## What you should do
In the entries that follow, the line with "The model file" opens the range and the line with "ATP + H+ + 5-phosphomevalonate" closes it; repeat that range exactly, both lines included.

## Data supplied
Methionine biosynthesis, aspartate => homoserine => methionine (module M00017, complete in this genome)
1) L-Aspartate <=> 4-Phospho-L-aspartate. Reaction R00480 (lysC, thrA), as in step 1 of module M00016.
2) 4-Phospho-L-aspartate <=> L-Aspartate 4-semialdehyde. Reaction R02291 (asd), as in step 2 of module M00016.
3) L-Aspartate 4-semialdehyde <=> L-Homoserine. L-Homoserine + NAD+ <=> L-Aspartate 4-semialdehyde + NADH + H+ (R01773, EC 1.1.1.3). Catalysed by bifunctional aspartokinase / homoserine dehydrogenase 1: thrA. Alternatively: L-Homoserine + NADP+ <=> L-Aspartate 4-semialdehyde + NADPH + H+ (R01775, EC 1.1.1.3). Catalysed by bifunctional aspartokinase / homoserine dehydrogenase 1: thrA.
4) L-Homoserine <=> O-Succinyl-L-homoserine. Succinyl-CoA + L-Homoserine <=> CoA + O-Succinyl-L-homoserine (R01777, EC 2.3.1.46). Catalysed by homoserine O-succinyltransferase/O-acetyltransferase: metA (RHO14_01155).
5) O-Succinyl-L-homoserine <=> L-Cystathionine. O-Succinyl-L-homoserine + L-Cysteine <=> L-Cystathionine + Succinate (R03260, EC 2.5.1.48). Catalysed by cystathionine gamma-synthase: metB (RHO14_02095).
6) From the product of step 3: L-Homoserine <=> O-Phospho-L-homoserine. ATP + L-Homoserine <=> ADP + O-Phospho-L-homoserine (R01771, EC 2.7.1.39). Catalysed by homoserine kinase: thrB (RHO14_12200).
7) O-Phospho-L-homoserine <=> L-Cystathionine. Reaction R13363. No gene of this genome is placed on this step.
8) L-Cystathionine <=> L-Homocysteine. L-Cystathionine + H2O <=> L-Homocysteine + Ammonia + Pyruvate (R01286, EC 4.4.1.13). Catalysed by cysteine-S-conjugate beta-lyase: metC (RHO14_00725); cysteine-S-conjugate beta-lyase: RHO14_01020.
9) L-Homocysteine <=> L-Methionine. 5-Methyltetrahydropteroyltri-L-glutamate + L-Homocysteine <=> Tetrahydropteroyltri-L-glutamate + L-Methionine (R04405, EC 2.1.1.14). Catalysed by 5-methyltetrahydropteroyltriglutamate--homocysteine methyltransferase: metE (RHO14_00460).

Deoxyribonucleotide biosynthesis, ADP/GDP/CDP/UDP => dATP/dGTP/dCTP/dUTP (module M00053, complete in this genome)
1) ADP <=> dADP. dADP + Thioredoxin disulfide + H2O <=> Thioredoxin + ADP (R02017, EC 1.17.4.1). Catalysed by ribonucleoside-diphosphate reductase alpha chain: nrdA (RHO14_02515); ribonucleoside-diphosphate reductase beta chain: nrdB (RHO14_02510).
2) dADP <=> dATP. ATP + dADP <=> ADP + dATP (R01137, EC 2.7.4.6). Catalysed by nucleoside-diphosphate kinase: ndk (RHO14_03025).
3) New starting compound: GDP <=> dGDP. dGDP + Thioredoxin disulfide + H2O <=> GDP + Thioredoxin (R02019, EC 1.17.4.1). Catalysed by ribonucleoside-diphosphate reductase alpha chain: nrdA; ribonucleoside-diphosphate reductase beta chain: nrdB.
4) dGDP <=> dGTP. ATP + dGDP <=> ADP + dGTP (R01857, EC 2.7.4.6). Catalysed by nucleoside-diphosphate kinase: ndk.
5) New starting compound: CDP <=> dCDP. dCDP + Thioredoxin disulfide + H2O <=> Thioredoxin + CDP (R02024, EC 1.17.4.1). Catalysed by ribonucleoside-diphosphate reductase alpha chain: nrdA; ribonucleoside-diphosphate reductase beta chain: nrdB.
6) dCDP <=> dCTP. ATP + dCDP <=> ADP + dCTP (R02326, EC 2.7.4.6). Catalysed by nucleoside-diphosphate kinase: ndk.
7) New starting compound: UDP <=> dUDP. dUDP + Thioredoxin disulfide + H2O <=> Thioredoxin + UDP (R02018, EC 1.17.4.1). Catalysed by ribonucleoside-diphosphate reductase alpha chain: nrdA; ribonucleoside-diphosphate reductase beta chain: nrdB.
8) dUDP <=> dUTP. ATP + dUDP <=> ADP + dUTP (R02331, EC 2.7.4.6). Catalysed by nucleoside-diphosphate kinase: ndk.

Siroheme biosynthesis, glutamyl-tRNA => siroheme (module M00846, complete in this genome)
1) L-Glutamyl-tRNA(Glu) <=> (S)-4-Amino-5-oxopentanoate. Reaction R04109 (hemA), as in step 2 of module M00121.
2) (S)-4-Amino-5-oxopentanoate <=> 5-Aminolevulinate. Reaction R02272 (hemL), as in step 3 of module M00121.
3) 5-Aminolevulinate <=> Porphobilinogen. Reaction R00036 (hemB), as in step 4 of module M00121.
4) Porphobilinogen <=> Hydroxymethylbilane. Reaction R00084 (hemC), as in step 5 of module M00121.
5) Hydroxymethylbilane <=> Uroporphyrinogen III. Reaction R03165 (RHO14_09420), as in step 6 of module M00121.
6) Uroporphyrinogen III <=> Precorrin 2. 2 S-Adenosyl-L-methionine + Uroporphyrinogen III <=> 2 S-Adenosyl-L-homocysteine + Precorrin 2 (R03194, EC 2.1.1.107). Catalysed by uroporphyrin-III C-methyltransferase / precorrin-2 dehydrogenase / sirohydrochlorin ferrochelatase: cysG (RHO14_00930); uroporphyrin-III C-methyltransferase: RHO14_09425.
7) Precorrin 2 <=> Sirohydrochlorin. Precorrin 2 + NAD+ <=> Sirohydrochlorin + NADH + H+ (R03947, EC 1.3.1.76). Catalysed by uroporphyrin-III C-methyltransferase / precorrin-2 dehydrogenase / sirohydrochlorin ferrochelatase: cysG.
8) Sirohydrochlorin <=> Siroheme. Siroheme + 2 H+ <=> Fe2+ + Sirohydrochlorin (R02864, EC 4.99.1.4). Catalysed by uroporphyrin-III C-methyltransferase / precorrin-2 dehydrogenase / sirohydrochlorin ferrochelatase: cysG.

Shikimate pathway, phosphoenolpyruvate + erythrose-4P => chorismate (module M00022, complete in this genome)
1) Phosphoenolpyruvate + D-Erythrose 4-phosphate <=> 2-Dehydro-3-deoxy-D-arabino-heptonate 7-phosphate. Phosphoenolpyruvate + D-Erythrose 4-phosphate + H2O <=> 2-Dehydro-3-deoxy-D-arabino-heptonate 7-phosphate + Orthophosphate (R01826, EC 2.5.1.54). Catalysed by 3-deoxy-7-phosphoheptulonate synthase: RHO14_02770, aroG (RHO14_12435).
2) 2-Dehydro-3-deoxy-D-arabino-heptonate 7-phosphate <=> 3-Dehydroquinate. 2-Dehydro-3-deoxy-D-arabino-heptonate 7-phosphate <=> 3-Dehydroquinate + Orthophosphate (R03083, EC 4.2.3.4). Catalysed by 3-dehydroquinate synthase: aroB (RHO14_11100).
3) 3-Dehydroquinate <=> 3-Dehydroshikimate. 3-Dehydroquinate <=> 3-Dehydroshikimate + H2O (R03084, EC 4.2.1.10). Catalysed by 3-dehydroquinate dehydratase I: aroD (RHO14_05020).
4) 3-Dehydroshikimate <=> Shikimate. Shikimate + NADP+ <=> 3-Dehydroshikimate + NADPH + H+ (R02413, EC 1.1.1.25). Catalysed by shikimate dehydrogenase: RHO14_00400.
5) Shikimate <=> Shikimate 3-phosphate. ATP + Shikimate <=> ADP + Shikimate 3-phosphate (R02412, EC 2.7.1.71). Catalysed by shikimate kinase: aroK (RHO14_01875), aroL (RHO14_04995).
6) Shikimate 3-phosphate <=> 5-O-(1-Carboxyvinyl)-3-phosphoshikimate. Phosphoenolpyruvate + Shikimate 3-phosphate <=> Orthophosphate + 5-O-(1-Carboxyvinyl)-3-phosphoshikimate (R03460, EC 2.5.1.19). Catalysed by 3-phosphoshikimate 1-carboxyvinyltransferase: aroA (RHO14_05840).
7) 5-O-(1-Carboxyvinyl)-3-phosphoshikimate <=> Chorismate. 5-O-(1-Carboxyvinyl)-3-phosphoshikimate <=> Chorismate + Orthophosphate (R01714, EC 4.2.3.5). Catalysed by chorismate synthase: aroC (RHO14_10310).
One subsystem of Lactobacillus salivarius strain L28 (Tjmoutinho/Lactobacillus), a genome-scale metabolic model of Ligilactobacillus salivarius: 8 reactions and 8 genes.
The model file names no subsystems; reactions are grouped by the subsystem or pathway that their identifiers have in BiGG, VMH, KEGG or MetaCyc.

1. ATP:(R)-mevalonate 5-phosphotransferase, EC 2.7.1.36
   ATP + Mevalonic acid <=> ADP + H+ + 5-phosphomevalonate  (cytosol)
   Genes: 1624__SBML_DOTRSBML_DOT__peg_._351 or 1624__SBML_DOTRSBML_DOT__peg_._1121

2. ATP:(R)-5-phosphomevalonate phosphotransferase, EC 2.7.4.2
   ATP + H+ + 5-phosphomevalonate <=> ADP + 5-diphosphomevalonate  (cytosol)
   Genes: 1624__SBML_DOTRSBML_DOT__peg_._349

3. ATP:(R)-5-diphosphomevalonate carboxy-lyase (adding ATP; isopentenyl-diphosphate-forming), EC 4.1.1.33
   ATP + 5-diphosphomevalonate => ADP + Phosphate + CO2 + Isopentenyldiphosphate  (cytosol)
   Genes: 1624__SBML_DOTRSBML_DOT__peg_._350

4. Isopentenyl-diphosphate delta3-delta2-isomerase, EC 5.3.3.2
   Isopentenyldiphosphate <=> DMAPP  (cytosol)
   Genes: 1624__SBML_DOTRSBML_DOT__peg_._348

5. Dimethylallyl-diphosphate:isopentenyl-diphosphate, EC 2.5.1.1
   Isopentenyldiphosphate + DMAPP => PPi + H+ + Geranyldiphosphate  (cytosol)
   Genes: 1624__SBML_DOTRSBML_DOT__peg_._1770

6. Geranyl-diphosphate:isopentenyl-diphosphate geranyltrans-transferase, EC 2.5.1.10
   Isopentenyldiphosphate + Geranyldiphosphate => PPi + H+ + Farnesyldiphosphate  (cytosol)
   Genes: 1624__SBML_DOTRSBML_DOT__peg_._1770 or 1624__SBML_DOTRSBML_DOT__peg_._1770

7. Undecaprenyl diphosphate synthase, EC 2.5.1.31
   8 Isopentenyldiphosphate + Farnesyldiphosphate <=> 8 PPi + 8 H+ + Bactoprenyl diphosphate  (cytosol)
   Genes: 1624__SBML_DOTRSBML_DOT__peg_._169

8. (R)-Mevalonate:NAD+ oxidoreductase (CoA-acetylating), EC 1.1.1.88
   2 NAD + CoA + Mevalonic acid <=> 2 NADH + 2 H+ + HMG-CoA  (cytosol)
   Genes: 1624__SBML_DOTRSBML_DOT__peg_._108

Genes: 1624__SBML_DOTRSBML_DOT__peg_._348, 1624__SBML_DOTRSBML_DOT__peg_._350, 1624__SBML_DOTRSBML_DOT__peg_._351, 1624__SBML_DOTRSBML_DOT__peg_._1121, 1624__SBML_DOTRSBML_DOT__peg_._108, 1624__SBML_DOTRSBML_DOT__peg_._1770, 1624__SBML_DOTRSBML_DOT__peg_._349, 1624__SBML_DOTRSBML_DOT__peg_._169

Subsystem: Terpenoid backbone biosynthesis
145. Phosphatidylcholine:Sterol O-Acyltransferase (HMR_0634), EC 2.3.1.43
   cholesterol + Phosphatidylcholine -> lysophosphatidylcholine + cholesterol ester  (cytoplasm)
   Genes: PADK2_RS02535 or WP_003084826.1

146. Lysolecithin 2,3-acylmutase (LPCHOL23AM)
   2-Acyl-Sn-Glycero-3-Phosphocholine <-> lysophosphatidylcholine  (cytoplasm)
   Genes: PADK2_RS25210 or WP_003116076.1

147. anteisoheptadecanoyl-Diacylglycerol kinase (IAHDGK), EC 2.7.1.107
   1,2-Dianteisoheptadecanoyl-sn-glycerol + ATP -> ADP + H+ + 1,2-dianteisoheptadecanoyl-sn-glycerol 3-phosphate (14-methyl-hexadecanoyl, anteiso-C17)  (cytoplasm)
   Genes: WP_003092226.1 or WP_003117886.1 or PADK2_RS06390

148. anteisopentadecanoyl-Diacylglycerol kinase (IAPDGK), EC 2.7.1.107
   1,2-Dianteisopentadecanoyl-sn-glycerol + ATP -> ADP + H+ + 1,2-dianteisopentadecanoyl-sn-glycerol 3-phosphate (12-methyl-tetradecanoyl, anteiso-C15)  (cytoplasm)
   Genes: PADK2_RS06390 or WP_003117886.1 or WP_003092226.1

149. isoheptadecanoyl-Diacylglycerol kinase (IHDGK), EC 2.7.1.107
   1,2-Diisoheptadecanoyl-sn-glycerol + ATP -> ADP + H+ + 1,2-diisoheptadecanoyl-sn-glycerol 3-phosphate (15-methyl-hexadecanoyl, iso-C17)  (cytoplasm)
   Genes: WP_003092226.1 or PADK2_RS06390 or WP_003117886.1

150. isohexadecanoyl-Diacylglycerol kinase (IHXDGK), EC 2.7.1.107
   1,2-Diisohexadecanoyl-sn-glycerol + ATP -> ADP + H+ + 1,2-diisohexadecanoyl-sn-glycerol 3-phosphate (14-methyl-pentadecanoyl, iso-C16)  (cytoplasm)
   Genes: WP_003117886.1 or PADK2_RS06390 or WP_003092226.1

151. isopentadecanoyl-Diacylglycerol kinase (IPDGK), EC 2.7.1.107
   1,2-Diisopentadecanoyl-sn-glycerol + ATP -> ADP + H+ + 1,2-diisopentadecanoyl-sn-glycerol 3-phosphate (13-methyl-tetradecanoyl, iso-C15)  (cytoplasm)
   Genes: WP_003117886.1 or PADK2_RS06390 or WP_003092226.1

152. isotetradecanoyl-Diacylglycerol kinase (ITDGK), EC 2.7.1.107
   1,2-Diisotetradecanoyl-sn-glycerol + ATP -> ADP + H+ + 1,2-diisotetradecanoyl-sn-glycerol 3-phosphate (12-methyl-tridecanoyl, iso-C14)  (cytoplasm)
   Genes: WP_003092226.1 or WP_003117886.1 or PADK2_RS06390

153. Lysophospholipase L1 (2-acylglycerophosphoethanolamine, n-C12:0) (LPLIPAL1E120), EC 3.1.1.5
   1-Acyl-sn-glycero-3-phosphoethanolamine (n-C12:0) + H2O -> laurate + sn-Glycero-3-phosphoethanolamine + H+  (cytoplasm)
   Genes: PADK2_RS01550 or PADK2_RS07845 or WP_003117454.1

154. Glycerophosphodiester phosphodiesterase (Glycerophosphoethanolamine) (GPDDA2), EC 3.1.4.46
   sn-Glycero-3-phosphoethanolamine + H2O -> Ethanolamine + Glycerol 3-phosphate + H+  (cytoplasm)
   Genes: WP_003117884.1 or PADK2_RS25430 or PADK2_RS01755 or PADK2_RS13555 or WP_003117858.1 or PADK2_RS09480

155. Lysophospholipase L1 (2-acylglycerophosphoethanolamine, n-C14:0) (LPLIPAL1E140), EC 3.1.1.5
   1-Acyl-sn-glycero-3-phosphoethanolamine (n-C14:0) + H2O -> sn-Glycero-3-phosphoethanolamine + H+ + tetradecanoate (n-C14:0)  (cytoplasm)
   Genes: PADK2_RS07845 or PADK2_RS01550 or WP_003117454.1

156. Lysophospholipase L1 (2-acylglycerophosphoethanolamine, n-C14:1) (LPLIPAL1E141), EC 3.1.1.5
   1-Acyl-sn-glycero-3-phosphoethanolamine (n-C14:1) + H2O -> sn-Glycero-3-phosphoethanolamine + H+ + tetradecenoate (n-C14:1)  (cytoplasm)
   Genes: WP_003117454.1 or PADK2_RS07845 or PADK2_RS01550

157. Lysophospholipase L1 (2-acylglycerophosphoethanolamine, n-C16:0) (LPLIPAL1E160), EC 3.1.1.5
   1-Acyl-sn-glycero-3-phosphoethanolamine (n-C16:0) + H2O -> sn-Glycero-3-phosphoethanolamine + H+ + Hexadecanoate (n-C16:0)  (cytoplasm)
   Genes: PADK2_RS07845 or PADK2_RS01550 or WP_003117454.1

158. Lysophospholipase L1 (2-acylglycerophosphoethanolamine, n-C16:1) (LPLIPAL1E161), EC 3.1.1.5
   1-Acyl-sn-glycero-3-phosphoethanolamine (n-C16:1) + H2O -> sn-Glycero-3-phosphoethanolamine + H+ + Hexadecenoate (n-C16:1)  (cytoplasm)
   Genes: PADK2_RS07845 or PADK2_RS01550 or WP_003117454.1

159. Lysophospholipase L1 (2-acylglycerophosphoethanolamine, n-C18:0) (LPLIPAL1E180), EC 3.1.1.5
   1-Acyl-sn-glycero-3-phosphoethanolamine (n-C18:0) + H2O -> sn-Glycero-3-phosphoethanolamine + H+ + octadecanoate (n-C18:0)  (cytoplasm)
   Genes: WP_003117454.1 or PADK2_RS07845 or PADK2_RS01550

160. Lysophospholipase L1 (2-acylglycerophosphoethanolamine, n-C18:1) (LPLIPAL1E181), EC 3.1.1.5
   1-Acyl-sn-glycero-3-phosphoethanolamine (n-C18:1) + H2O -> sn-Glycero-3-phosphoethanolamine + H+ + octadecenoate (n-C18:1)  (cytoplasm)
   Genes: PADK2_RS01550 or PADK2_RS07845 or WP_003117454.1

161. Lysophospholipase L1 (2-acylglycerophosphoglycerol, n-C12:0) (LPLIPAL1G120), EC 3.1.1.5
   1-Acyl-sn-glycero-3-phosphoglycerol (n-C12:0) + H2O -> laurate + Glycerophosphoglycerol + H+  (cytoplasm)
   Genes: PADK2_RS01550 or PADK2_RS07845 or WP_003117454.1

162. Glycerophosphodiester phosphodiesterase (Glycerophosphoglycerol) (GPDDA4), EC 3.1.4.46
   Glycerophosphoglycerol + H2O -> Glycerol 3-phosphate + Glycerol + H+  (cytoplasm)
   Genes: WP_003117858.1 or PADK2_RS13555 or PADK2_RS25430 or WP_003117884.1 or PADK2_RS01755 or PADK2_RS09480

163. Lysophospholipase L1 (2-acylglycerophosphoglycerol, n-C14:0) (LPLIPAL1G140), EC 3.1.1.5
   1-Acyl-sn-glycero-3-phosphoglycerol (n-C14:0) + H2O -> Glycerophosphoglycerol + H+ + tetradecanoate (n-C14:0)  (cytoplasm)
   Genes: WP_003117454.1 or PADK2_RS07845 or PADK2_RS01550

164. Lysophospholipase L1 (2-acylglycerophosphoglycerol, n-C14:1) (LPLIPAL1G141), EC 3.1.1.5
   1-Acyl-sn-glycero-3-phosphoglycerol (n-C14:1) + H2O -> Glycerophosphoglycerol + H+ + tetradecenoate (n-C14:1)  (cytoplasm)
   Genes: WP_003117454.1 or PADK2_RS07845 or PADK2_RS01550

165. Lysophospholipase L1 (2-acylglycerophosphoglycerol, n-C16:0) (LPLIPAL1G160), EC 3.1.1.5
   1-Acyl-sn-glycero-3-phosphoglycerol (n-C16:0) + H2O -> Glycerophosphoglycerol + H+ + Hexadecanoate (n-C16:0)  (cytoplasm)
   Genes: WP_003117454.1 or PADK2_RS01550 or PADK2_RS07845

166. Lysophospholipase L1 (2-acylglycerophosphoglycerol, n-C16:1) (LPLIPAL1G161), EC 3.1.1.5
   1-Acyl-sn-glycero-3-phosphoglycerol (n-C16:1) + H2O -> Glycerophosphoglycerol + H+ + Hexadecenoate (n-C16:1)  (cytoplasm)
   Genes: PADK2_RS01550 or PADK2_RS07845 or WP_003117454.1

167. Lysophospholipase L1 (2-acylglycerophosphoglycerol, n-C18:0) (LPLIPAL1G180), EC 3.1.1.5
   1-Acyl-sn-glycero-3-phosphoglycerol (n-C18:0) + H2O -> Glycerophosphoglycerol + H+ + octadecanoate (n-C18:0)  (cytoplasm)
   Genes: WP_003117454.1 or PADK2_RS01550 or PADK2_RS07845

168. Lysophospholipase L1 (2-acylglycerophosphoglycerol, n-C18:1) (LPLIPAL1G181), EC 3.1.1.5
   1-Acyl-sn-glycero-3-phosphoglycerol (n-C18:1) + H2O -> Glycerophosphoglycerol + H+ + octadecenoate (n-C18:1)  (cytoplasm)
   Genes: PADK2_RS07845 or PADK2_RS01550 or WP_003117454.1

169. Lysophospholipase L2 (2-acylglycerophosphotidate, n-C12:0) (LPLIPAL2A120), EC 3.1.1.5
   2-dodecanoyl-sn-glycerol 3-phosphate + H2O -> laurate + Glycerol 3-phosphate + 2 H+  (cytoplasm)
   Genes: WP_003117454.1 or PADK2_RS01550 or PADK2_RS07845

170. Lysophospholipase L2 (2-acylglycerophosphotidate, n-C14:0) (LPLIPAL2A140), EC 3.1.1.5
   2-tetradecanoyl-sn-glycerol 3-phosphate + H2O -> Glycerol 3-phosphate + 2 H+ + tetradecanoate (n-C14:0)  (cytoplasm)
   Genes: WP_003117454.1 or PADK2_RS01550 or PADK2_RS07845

## Written solution
The model file names no subsystems; reactions are grouped by the subsystem or pathway that their identifiers have in BiGG, VMH, KEGG or MetaCyc.

1. ATP:(R)-mevalonate 5-phosphotransferase, EC 2.7.1.36
   ATP + Mevalonic acid <=> ADP + H+ + 5-phosphomevalonate  (cytosol)
   Genes: 1624__SBML_DOTRSBML_DOT__peg_._351 or 1624__SBML_DOTRSBML_DOT__peg_._1121

2. ATP:(R)-5-phosphomevalonate phosphotransferase, EC 2.7.4.2
   ATP + H+ + 5-phosphomevalonate <=> ADP + 5-diphosphomevalonate  (cytosol)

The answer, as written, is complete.